2. Tom Hooker – Dove Andiamo

A real cute little stepper which again came from a more innocent time for the Italian disco scene. Ripping off a lot from Surface's Falling In Love (those keys), the best thing about this tune is it comes in Italian and English. In English it's called Talk With Your Body which doesn't make much sense so it's the Italian tongue that turns it for us.

3. Loui$ – Pink Footpath

We're a duo and one of our names is Louis so this was always going to make the cut, and the dollar sign in the name was just so ahead of its time.
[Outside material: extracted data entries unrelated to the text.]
Organism: Mus musculus
Source: CORUM 5.0

Subunits:
- Dnmt3b
- Hdac1
- Mecp2
- Sin3a
- Spi1

Complex: Dnmt3b-Hdac1-Mecp2-Sin3a-Spi1 complex
One subsystem of iCstr1115FB23 (BioModels MODEL2304270002), a genome-scale metabolic model of Corynebacterium striatum: 9 reactions and 7 genes.

- 3-hydroxycinnamic acid + H+ + Nicotinamide adenine dinucleotide - reduced + O2 => 2,3-dihydroxicinnamic acid + H2O + Nicotinamide adenine dinucleotide in the default. 3-hydroxycinnamate hydroxylase (EC 1.14.13.127), encoded by I6I72_RS07430 [I6I72_07430].
- 2,3-dihydroxicinnamic acid + O2 => H+ + 2-hydroxy-6-ketononatrienedioate in the default. 2,3-dihydroxycinnamate 1,2-dioxygenase (EC 1.13.11.16), no gene assigned.
- (3S)-3-Hydroxyadipyl-CoA + Nicotinamide adenine dinucleotide <=> H+ + Nicotinamide adenine dinucleotide - reduced + 3-Oxoadipyl-CoA in the default. 3-hydroxyadipyl-CoA dehydrogenase (NAD+) (EC 1.1.1.157, 1.1.1.35), no gene assigned.
- Coenzyme A + 3-Oxoadipyl-CoA => Acetyl-CoA + Succinyl-CoA in the default. 3-oxoadipyl-CoA thiolase (EC 2.3.1.16, 2.3.1.174), encoded by I6I72_RS07995 [I6I72_07995].
- 4-Hydroxy-2-oxopentanoate => Acetaldehyde + Pyruvate in the default. 4-hydroxy-2-oxopentanoate aldolase (EC 4.1.2.n4, 4.1.3.39), no gene assigned.
- H2O + O2 + Phenethylamine => Hydrogen peroxide + Ammonium + Phenylacetaldehyde in the default. Phenethylamine oxidase (EC 1.4.3.21, 1.4.3.22, 1.4.3.4, 1.4.3.6), encoded by I6I72_RS03555 [I6I72_03555].
- H2O + Nicotinamide adenine dinucleotide + Phenylacetaldehyde <=> 2 H+ + Nicotinamide adenine dinucleotide - reduced + Phenylacetic acid in the default. Aldehyde dehydrogenase (phenylacetaldehyde, NAD) (EC 1.2.1.39, 1.2.1.5), encoded by exaC [I6I72_08920].
- ATP + Coenzyme A + Phenylacetic acid => AMP + Phenylacetyl-CoA + Diphosphate in the default. Phenylacetate-CoA ligase (EC 6.2.1.30), encoded by I6I72_RS08040 [I6I72_08040].
- 2-Oxoglutarate + L-Phenylalanine <=> L-Glutamate + Phenylpyruvate in the default. Phenylalanine transaminase (EC 2.6.1.1, 2.6.1.5, 2.6.1.57, 2.6.1.9), encoded by I6I72_RS08750 [I6I72_08750] or pdxR [I6I72_04260].

Subsystem: Phenylalanine metabolism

It's also a massive tune with dancefloor destroying drums, some super funky guitar lines and a really melancholic chord progression. Loui$ also looks like Tommy Wiseau from The Room.

4. Clio – Faces

Really getting into the thick of Italo now, Clio's Faces perfectly toes the line of cheese before things started getting really silly in the mid-80s. The bassline still has a certain amount of sleaze, the drums still have that gritty, compressed tightness perfect perfect for the floor and the chorus takes you to another fucking dimension. Love, love, love.

5. Plus Two – Stop Fantasy

Probably one of the first Italo tracks we really took note of. One of our good friends copped the repress in 2016 and we've been bugging him ever since to give it to us. But he won't. Delightfully understated Italian take on boogie, with thoroughly funky bassline. Can't find a decent MP3 anywhere, hehe.

6. NOIA – Stranger In A Strange Land

This one was a big fave in Chicago and you can see why. Italo was a huge influence on early house and it's tracks like this that showed young producers what could be done with a drum machine, some reverb and a synthesiser. Great chugging bassline, wild stabs of vocal and some histrionic piano make this a slammer.

7. Gaznevada – IC Love Affair

Another mid-tempo jam on Italo powerhouse label – ZYX Records. The synth work is straight out of the Moroder handbook but it's paired with a really prominent Rhodes that gives it that easy funk, rather than a soulless cocaine disco feel. The bassline also literally has the perfect timbre.

8. Jock Hattle – Crazy Family

A dash of Hi-NRG Italo from Jock Hattle. This tune is guaranteed to make a party at least 80% more fun and the B-Side bangs a bit more too as a DJ tool. Rumours have it this is where Lou Bega was inspired for the lyrics to Mambo No. 5...

9. Rah Band – Messages From The Stars

Who cares that Rah Band is a bloke from Teeside this is sleazy, Italo boogie at it's absolute finest! A futuristic take on jazz-funk, the Moog leads are so funky they are honestly too much to handle. Tie that in with those aloof vocals, a spooky sci-fi bridge and a samba-vibe breakdown and you got a weird mish-mash of euro-not-euro themes and it's all just wonderfully 1985.

10. Sabrina – Boys (Summertime Love)

The year is 1987 and you're enjoying your gelato poolside in Puglia. We've reached peak Italo-pop. This track is a slice of total kitsch but it's the one track on this list you won't be able to get out of your head.